Смерть Констанция коренным образом изменила ситуацию в империи. Столкновение, которое могло уничтожить мир, не состоялось. Разя направо и налево своим сверкающим мечом, Гелиос устранил одного за другим всех наследников мужского пола, стоявших между Юлианом и троном: сначала Юлия Констанция, Далмация и Ганнибалиана; затем сыновей Константина Константа и Константина II; потом Галла. И наконец самого Констанция, который умер, не оставив наследника. Не применив силу, не пролив крови и даже не вступив в битву, Юлиан стал августом по законному праву наследования. Ему недавно исполнилось 30 лет. Было от чего потерять голову…
Тем не менее его лицо отнюдь не выражало радости. Скорее он выглядел мрачным или, лучше сказать, скорбным, потому что в тот момент, когда он вступил в права власти, он понял, что этой власти он никогда не желал5.

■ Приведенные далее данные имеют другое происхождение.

Benzoxazinoid biosynthesis in Pseudomonas aeruginosa (strain ATCC 15692 / PAO1 / 1C / PRS 101 / LMG 12228)
Subsystem of Path2Models BMID000000140909, a genome-scale metabolic model of Pseudomonas aeruginosa (strain ATCC 15692 / PAO1 / 1C / PRS 101 / LMG 12228). It holds 1 reaction and 2 genes.
The model assigns no subsystems; reactions are grouped by the KEGG pathway of their KEGG reaction. Arrows are two-way because the pipeline did not curate directions.

1. (1S,2R)-1-C-(indol-3-yl)glycerol 3-phosphate D-glyceraldehyde-3-phosphate-lyase (MNXR5141_i), EC 4.1.2.8, 4.2.1.20
   indole + D-glyceraldehyde 3-phosphate <=> (1S,2R)-1-C-(indol-3-yl)glycerol 3-phosphate(2-)  (intracellular)
   Genes: trpA or MetaCyc_GCXG_214_MONOMER
- Cyclic diguanosine monophosphate + H2O -> 5-Phosphoguanylyl(3->5)guanosine + H+ in the cytosol. 3,5-cyclic-nucleotide phosphodiesterase, encoded by k141_19_142 or k141_19_27 or k141_75_32 or k141_75_45 or k141_90_107. MetaNetX MNXR96524.
- Cytidine + H2O -> Cytosine + D-Ribose in the cytosol. Cytidine hydrolase (EC 3.2.2.3, 3.2.2.8), encoded by k141_91_133. Rhea 27958, 27959; KEGG R02137; MetaNetX MNXR97040.
- ATP + D-Ribose -> ADP + H+ + Alpha-D-Ribose 5-phosphate in the cytosol. Ribokinase (EC 2.7.1.15), encoded by k141_0_127 or k141_75_24. MetaNetX MNXR103431.
- Alpha-D-Ribose 1-phosphate <-> Alpha-D-Ribose 5-phosphate in the cytosol. Phosphopentomutase (EC 5.4.2.2, 5.4.2.7), encoded by k141_0_276 or k141_25_27 or k141_35_54 or k141_91_67. MetaNetX MNXR103115.
- H2O + Alpha-D-Ribose 5-phosphate -> Phosphate + D-Ribose in the cytosol. Ribose 5-phosphate phosphatase, encoded by k141_35_91 or k141_46_50 or k141_62_43. MetaNetX MNXR103410.
- Diacetylchitobiose-6-phosphate + H2O -> N-Acetyl-D-glucosamine 6-phosphate + N-Acetyl-D-glucosamine in the cytosol. Diacetylchitobiose-6-phosphate hydrolase, encoded by k141_0_237. MetaNetX MNXR96671.
- 2,5-diketo-D-gluconate + H+ + NADPH -> 2-Dehydro-L-gulonate + NADP+ in the cytosol. 2,5-diketo-D-gluconate reductase, encoded by k141_75_162 or k141_84_19. MetaNetX MNXR97489.
- 2-Dehydro-L-gulonate + H+ + NADH -> D-Gluconate + NAD+ in the cytosol. 2-Dehydro-L-gulonate reductase to gluconate (NADH), no gene assigned. MetaNetX MNXR94785.
- ATP + Deoxyribose -> 2-Deoxy-D-ribose 5-phosphate + ADP + H+ in the cytosol. Deoxyribokinase (EC 2.7.1.15), encoded by k141_0_127 or k141_75_24. KEGG R02750; MetaNetX MNXR97781.
- 2-Deoxy-D-ribose 5-phosphate -> Acetaldehyde + Glyceraldehyde 3-phosphate in the cytosol. Deoxyribose-phosphate aldolase (EC 4.1.2.4), encoded by k141_83_69. Rhea 12821, 12822; KEGG R01066; MetaNetX MNXR97787.
- Acetaldehyde + H2O + NAD+ -> Acetate + 2 H+ + NADH in the cytosol. Aldehyde dehydrogenase (acetaldehyde, NAD) (EC 1.2.1.3, 1.2.1.5), encoded by k141_83_192. Rhea 25294, 25295; KEGG R00710; MetaNetX MNXR95749.
- Acetaldehyde + H2O + NADP+ -> Acetate + 2 H+ + NADPH in the cytosol. Aldehyde dehydrogenase (acetaldehyde, NADP) (EC 1.2.1.-, 1.2.1.4, 1.2.1.5), encoded by k141_16_83 or k141_78_28 or k141_83_192. Rhea 25298, 25299; KEGG R00711; MetaNetX MNXR95750.
- Glyceraldehyde 3-phosphate + H2O -> D-Glyceraldehyde + Phosphate in the cytosol. Glyceraldehyde-3-phosphate phosphatase, encoded by k141_91_112.
- D-Glyceraldehyde + H+ + NADH <-> Glycerol + NAD+ in the cytosol. Alcohol dehydrogenase (glycerol) (EC 1.1.1.21, 1.1.1.72), encoded by k141_0_32 or k141_19_74 or k141_62_66 or k141_78_28. Rhea 30027, 30028; KEGG R01036; MetaNetX MNXR95709.
- Glycerol + NAD+ -> Dihydroxyacetone + H+ + NADH in the cytosol. Glycerol dehydrogenase (EC 1.1.1.6), encoded by k141_68_40. Rhea 13769, 13770; KEGG R01034; MetaNetX MNXR100326.
- Dihydroxyacetone + Phosphoenolpyruvate -> Dihydroxyacetone phosphate + Pyruvate in the cytosol. Dihydroxyacetone phosphotransferase (EC 2.7.1.121), encoded by k141_12_23 or (k141_12_22 and k141_12_23). Rhea 18381, 18382; KEGG R01012; MetaNetX MNXR97364.
- Dihydroxyacetone phosphate + H2O -> Dihydroxyacetone + Phosphate in the cytosol. Alkaline phosphatase (EC 3.1.3.1, 3.1.3.2), encoded by k141_83_201. Rhea 51728, 51729; KEGG R01010; MetaNetX MNXR95764.
- Glycerol 3-phosphate + NADP+ <-> Dihydroxyacetone phosphate + H+ + NADPH in the cytosol. Glycerol-3-phosphate dehydrogenase (NADP) (EC 1.1.1.94), encoded by k141_83_104. Rhea 11096, 11097; KEGG R00844; MetaNetX MNXR99877.
- D-Tagatose 1,6-biphosphate <-> Dihydroxyacetone phosphate + Glyceraldehyde 3-phosphate in the cytosol. Tagatose-bisphosphate aldolase (EC 4.1.2.40), encoded by k141_8_138. Rhea 22948, 22949; KEGG R01069; MetaNetX MNXR104798.
- ATP + Glycerol -> ADP + Glycerol 3-phosphate + H+ in the cytosol. Glycerol kinase (EC 2.7.1.30), encoded by k141_0_217. Rhea 21644, 21645; KEGG R00847; MetaNetX MNXR100348.
- Glycerol 3-phosphate + H2O -> Glycerol + Phosphate in the cytosol. Glycerol-3-phosphatase (EC 3.1.3.2, 3.1.3.21), encoded by k141_35_91 or k141_62_43 or k141_79_14. KEGG R00841; MetaNetX MNXR99894.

Этому было бы трудно поверить, если бы не свидетельства непосредственных очевидцев. Они писали, что у Юлиана было много оснований для меланхолии. Во-первых, ему казалось слишком тяжелой задачей взять на себя решение судеб человечества. Вслед за Платоном он считал, что «надо быть богом, чтобы править людьми, потому что различия между человеческими существами слишком малы для того, чтобы кто-то один мог приказывать, не принуждая, или заставлять повиноваться себе, не вызывая споров и возражений».
Кроме того, необходимость отказаться от занятий философией, посредством которой он рассчитывал обессмертить свое имя, казалась ему непомерным наказанием. Он считал, что лучше остаться в памяти людей в одном ряду с Пифагором, Плотином и Ямвлихом, нежели в ряду правителей государства, поведение которых, за незначительным исключением, сам он всегда осуждал. Разве не он говорил, что из всех греков наибольшее влияние на последующие поколения оказал Сократ, который никогда не командовал гоплитами?
Однако он быстро прогнал от себя эти грустные мысли. Он был последним из рода Флавиев, «династии, которой был обещан скипетр славы». Одно это накладывало на него обязанности, не известные другим. Для него восхождение на трон было жертвой, которую он не имел права не принести. Его отказ означал бы крушение всего. Опять появилось бы множество узурпаторов, оспаривающих друг у друга империю и разрывающих ее на части.
Стоявшие вокруг Юлиана командиры штаба и посыльные внимательно вглядывались в его лицо, пытаясь разгадать его намерения. Их вопрошающие взгляды разогнали последние сомнения. Спустя несколько мгновений он принял решение.
Все войска, собранные против него Констанцием, как по волшебству, перешли под его командование. Своим именем он мог заставить вчерашних врагов повиноваться, мог сурово наказать их, если они выйдут из повиновения.
Юлиан подозвал к себе одного из военных, начертал несколько слов на листе пергамена и велел отвезти это послание комиту Марциану. Это был приказ развернуть все находящиеся во Фракии легионы и вернуть их на их обычные места расквартирования. Затем он приказал Невитте следовать вместе с ним в Константинополь, дорога к которому отныне была для него открыта.
Под звуки труб, с развернутыми знаменами, Юлиан быстрым маршем подошел к Пропонтиде. Его продвижение через Фракию почти сразу приняло характер триумфального шествия. Повторилось чудо, произошедшее после его прихода из Галлии в Паннонию. Миновав Филиппополь и Адрианополь и присоединив к себе размещенные там войска, Юлиан вышел на берег моря в районе Гераклеи-Перинфа.
Аммиан Марцеллин сообщает следующее: «Когда известие о его прибытии достигло Константинополя, горожане и горожанки всех возрастов выбежали за пределы стен города, как если бы они встречали посланника небес. На третий день декабрьских ид (11 декабря 361 года) он торжественно въехал в город, приветствуемый почтительными речами Сената и восклицаниями толпы, счастливо праздновавшей воцарение первого императора, родившегося в Византии6. Его сопровождал эскорт из военных и горожан, в то время как толпа взирала на него с глубоким восхищением. Действительно, и сам принцепс, невысокого роста, едва достигший зрелого возраста; и его великие подвиги, снискавшие ему славу победителя народов и царей; и его молниеносные передвижения от города к городу, где он, как победитель, постоянно черпал новые ресурсы и силы; и то, как мгновенно, подобно пожару, его власть распространялась от провинции к провинции и, наконец, та Высшая власть, что была им получена как бы по божественной воле, — все это казалось скорее сном, чем реальностью»7.